As he's finishing his second piece of cake, I try to figure out what else to say to him. This isn't exactly the romantic setting I was hoping for when it came to getting honest about my feelings. I'm about to tell Nick that now that we've had the cake, we should just sneak out before Jason and Mai notice. Walking over here was crazy enough, we have a good story, and now we need to get back to our journey to Paris and the Eiffel Tower. Before the words can form in my mouth, though, Nick turns to me and says, “Wanna dance?”

I shake my head because the whole situation is so ridiculous; I know he must be joking. It looks like a Halloween party is in full swing on the dance floor. One of the Elvii is doing some break-dance moves in the middle of a circle. A sexy Elsa from
Frozen
dances on top of a chair that has been dragged onto the dance floor. Mai is piggyback on Jason's shoulders—how did she manage in that tiny dress?—and he bounces her around the dance floor to the music. Her arms are wrapped around his neck and she looks at him like the sun rises and sets behind his black-framed glasses.

Then I look up at Nick, and for the second time in the past ten minutes, he's smiling at me. That open Nick smile from all his pictures, so uninhibited and full of joy. This one has a hint of mischief, though. I can tell the loud music and the randomness of this whole encounter have put the reality of our current situation out of his mind. It's like we walked through MGM Grand and into this parallel universe full of sexy Disney characters and free cake and Nick and Hannah as best friends, just like always, with absolutely no real-world complications.

Like we walked out of reality and into our computer-text-online-phone world, where it's just the two of us and anything can happen.

He looks happy to live in that parallel universe for a little bit—and honestly, I am, too.
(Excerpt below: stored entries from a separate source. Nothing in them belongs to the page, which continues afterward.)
853.268 (emmamglass/ProbioticsAndWomensHealth): Valine, leucine and isoleucine degradation
Organism: Faecalibacterium prausnitzii
7 reactions and 2 genes.
The model file names no subsystems; reactions are grouped by the subsystem or pathway that their identifiers have in BiGG, VMH, KEGG or MetaCyc.

- L-Valine + 2-Oxoglutarate ⇌ L-Glutamate + 3-Methyl-2-oxobutanoate in the cytosol. Valine Transaminase (EC 2.6.1.42, 2.6.1.6), encoded by fpra:CG447_08665.
- L-Isoleucine + 2-Oxoglutarate ⇌ L-Glutamate + 3MOP in the cytosol. Isoleucine Transaminase (EC 2.6.1.42), encoded by fpra:CG447_08665.
- L-Leucine + 2-Oxoglutarate ⇌ 4MOP + L-Glutamate in the cytosol. BRANCHED-CHAINAMINOTRANSFERLEU-RXN (EC 2.6.1.42, 2.6.1.6, 2.6.1.67), encoded by fpra:CG447_08665.
- TPP + H+ + 4MOP ⇌ 3-Methyl-1-hydroxybutyl-TPP + CO2 in the cytosol. 3-methyl-2-oxobutanoate dehydrogenase, 4-Methyl-2-oxopentanoate transforming (EC 1.2.4.4), encoded by vbl:L21SP4_02476.
- TPP + H+ + 3MOP ⇌ 2-Methyl-1-hydroxybutyl-TPP + CO2 in the cytosol. 3-methyl-2-oxobutanoate dehydrogenase, 3-Methyl-2-oxopentanoate transforming (EC 1.2.4.4), encoded by vbl:L21SP4_02476.
- TPP + H+ + 3-Methyl-2-oxobutanoate ⇌ CO2 + 2-Methyl-1-hydroxypropyl-TPP in the cytosol. 3-methyl-2-oxobutanoate dehydrogenase (EC 1.2.4.4), encoded by vbl:L21SP4_02476.
- 2-Methyl-1-hydroxypropyl-TPP + Lipoamide ⇌ TPP + S-(2-Methylpropionyl)-dihydrolipoamide in the cytosol. 3-methyl-2-oxobutanoate dehydrogenase, 2-Methyl-1-hydroxypropyl-ThPP transforming (EC 1.2.4.4), encoded by vbl:L21SP4_02476.

Genes: fpra:CG447_08665, vbl:L21SP4_02476
B_fragilis_NCTC9343 (cumbof/muODE): D-sorbitol degradation I
Organism: an organism or community that the file does not name
3 reactions and 1 gene.

1. ATP:D-fructose 6-phosphotransferase, EC 2.7.1.1, 2.7.1.2
   ATP + D-Fructose → H+ + ADP + D-fructose-6-phosphate  (cytosol)
   Genes: NC_003228_3_484
   KEGG R00760; MetaNetX MNXR106668

2. ATP:D-fructose 6-phosphotransferase, EC 2.7.1.1, 2.7.1.2
   ATP + D-Fructose → H+ + ADP + 6-O-phosphonato-beta-D-fructofuranose  (cytosol)
   Genes: NC_003228_3_484

3. ATP:D-fructose 6-phosphotransferase, EC 2.7.1.1, 2.7.1.2
   ATP + FRUCTOSE → H+ + ADP + 6-O-phosphonato-beta-D-fructofuranose  (cytosol)
   Genes: NC_003228_3_484
Transport, extracellular in an organism or community that the file does not name
Subsystem of 100_or_mb1_mdr_rdr_dp_mb2_lib_bz_fix (JorgeAEP/JorgeEspejel_MasterThesis), a genome-scale metabolic model of an organism or community that the file does not name. It holds 30 reactions and 22 genes.
The model file names no subsystems; reactions are grouped by the subsystem or pathway that their identifiers have in BiGG, VMH, KEGG or MetaCyc.

1. Assumed Passive Diffusion into Extracellular Space (12PPDRte)
   (R)-Propane-1,2-diol [cytosol] ⇌ (R)-Propane-1,2-diol [extracellular space]

2. 2 Methylbutanal transport  extracellular (2MBALDt)
   2 methylbutyraldehyde [cytosol] ⇌ 2 methylbutyraldehyde [extracellular space]

3. L arabinitol transport via passive diffusion (ABTt)
   L Arabinitol [extracellular space] ⇌ L Arabinitol [cytosol]

4. Acetaldehyde reversible transport (ACALDt)
   Acetaldehyde [extracellular space] ⇌ Acetaldehyde [cytosol]
   Genes: spontaneous

5. Transport of N-Acetyl-L-Glutamate, Diffusion (ACGLUtd)
   N-Acetyl-L-glutamate [cytosol] ⇌ N-Acetyl-L-glutamate [extracellular space]

6. 2 oxoglutarate reversible transport via symport (AKGt2r)
   2-Oxoglutarate [extracellular space] + H+ [extracellular space] → 2-Oxoglutarate [cytosol] + H+ [cytosol]
   Genes: DNMBOK_04692

7. L arganine reversible transport via proton symport (ARGt2r)
   L-Arginine [extracellular space] + H+ [extracellular space] → L-Arginine [cytosol] + H+ [cytosol]
   Genes: DNMBOK_01548

8. Deoxyribose transport via ABC system (DRIBabc)
   ATP [cytosol] + Deoxyribose [extracellular space] + H2O [cytosol] → ADP [cytosol] + Deoxyribose [cytosol] + H+ [cytosol] + Phosphate [cytosol]
   Genes: DNMBOK_00762

9. Iron  II  transport (FE2t)
   Fe2+ [extracellular space] → Fe2+ [cytosol]
   Genes: DNMBOK_00468 or DNMBOK_01495 or DNMBOK_02913 or DNMBOK_03270 or DNMBOK_04717 or DNMBOK_04886

10. Transport of N-Formimidoyl-L-Glutamate (FORGLUt)
   N-Formimidoyl-L-glutamate [cytosol] ⇌ N-Formimidoyl-L-glutamate [extracellular space]

11. D-glucose transport in via proton symport (GLCt2)
   D-Glucose [extracellular space] + H+ [extracellular space] → D-Glucose [cytosol] + H+ [cytosol]
   Genes: DNMBOK_00619 or DNMBOK_03582 or DNMBOK_03938

12. Glycolate transport via diffusion (GLYCLTt)
   Glycolate [extracellular space] ⇌ Glycolate [cytosol]

13. Guanine transport (GUAt)
   Guanine [extracellular space] ⇌ Guanine [cytosol]
   Genes: DNMBOK_04905

14. H2O transport via diffusion (H2Ot)
   H2O [extracellular space] ⇌ H2O [cytosol]
   Genes: DNMBOK_00619 or spontaneous

15. Potassium reversible transport  via proton symport (Kt2r)
   H+ [extracellular space] + Potassium [extracellular space] → H+ [cytosol] + Potassium [cytosol]
   Genes: DNMBOK_00057

16. Lactose transport via proton symport (LCTSt)
   H+ [extracellular space] + Lactose [extracellular space] → H+ [cytosol] + Lactose [cytosol]

17. Sodium transport (uniport) (NAt)
   Sodium [extracellular space] → Sodium [cytosol]
   Genes: DNMBOK_00619 or DNMBOK_03542

18. Sodium proton antiporter  HNA is 11 (NAt3_1)
   H+ [extracellular space] + Sodium [cytosol] → H+ [cytosol] + Sodium [extracellular space]
   Genes: DNMBOK_00362 or DNMBOK_03542

19. Ammonia reversible transport (NH4t)
   Ammonium [extracellular space] ⇌ Ammonium [cytosol]
   Genes: DNMBOK_01787

20. NO transport (diffusion) (NOt)
   Nitric oxide [extracellular space] ⇌ Nitric oxide [cytosol]

21. Octadecenoate  n C181  transport in via uniport (OCDCEAt)
   Octadecenoate (n-C18:1) [extracellular space] ⇌ Octadecenoate (n-C18:1) [cytosol]

22. Phenylacetaldehyde transport  extracellular (PACALDt)
   Phenylacetaldehyde [cytosol] ⇌ Phenylacetaldehyde [extracellular space]

23. Phosphate reversible transport via symport (PIt2r)
   H+ [extracellular space] + Phosphate [extracellular space] → H+ [cytosol] + Phosphate [cytosol]
   Genes: DNMBOK_02251

24. L proline reversible transport via proton symport (PROt2r)
   H+ [extracellular space] + L-Proline [extracellular space] → H+ [cytosol] + L-Proline [cytosol]
   Genes: DNMBOK_00922

25. Putrescine/ornithine antiporter (PTRCORNt7)
   Ornithine [cytosol] + Putrescine [extracellular space] ⇌ Ornithine [extracellular space] + Putrescine [cytosol]
   Genes: DNMBOK_01585

26. Spermidine transport in via proton antiport (SPMDt3i)
   H+ [extracellular space] + Spermidine [cytosol] → H+ [cytosol] + Spermidine [extracellular space]
   Genes: DNMBOK_03468

27. Succinate transport via proton symport (SUCCt2r)
   H+ [extracellular space] + Succinate [extracellular space] → H+ [cytosol] + Succinate [cytosol]
   Genes: DNMBOK_03889 or DNMBOK_04692

28. Thymine reversible transport via facilated diffusion (THYMt)
   Thymine [extracellular space] ⇌ Thymine [cytosol]
   Genes: DNMBOK_04905

29. Uracil transport via facilated diffusion (URAt)
   Uracil [extracellular space] ⇌ Uracil [cytosol]
   Genes: DNMBOK_04905

30. Urea transport via facilitate diffusion (UREAt)
   Urea [extracellular space] ⇌ Urea [cytosol]
   Genes: DNMBOK_00619

Genes: DNMBOK_04692, DNMBOK_01548, DNMBOK_00762, DNMBOK_00468, DNMBOK_01495, DNMBOK_02913, DNMBOK_03270, DNMBOK_04717, DNMBOK_04886, DNMBOK_00619, DNMBOK_03582, DNMBOK_03938, DNMBOK_04905, DNMBOK_00057, DNMBOK_03542, DNMBOK_00362, DNMBOK_01787, DNMBOK_02251, DNMBOK_00922, DNMBOK_01585, DNMBOK_03468, DNMBOK_03889
bin_086 (David-Lee86/min-com-choc): L-isoleucine biosynthesis I (from threonine)
Organism: an organism or community that the file does not name
7 reactions and 2 genes.

1. RXN-15122
   L-threonine -> (2Z)-2-aminobut-2-enoate + H2O + H+  (cytosol)

2. RXN-15121
   (2Z)-2-aminobut-2-enoate -> 2-iminobutanoate  (cytosol)

3. RXN-15123
   2-iminobutanoate + H2O + H+ -> 2-oxobutanoate + ammonium  (cytosol)

4. 2-aceto-2-hydroxy-butyrate synthase (ACETOOHBUTSYN-RXN)
   H+ + pyruvate + 2-oxobutanoate -> (S)-2-aceto-2-hydroxybutanoate + CO2  (cytosol)
   Genes: bin_086_contig1_288729_289628_-

5. ketol-acid reductoisomerase (2-Acetolactate) (ACETOOHBUTREDUCTOISOM-RXN)
   H+ + (S)-2-aceto-2-hydroxybutanoate + NADPH -> (R)-2,3-dihydroxy-3-methylpentanoate + NADP+  (cytosol)

6. 2,3-Dihydroxy-3-methylvalerate dehydratase (DIHYDROXYMETVALDEHYDRAT-RXN)
   (R)-2,3-dihydroxy-3-methylpentanoate -> (3S)-3-methyl-2-oxopentanoate + H2O  (cytosol)
   Genes: bin_086_contig8_307108_308901_+

7. L-Isoleucine:2-oxoglutarate aminotransferase (BRANCHED-CHAINAMINOTRANSFERILEU-RXN)
   L-isoleucine + 2-oxoglutarate <-> L-glutamate + (3S)-3-methyl-2-oxopentanoate  (cytosol)

Genes: bin_086_contig8_307108_308901_+, bin_086_contig1_288729_289628_-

This is what I've been wanting all night. More than telling him the truth, I've wanted to be alone with Nick and have a chance to be normal with him.

And it's not like they're playing slow songs here or anything. This is fast dancing, not cuddling set to music. Nothing wrong with that.

I smile back.

“You want to dance with me?” I cover my mouth with my hand in mock shock. “Not with Sexy Elsa?”

“Eh. I'm sure she's a nice girl, but she comes off as a little cold.”

“Wow,” I groan. “That was—”

“Ghost, just let it go.” He rests his hand on the small of my back and we walk to the dance floor.

The music pulses through the small reception room. The dance floor is crowded with costumed wedding guests, so Nick and I are standing close to each other. So close that I'm aware of every inch of him and how near he is to every inch of me. We aren't touching, but one bump from the guy in the gorilla costume behind me and we could be.

I start to move my hips to the completely wedding-inappropriate hip-hop.

“Now we really get to see who the worst dancer is,” Nick says. “We never quite determined the biggest loser during the great eleventh-grade video dance off.”

“That's because we didn't have an outside judge.”

“Because Alex couldn't be bothered to put down his video game and watch us—”

“He would have voted against you no matter what, anyway.”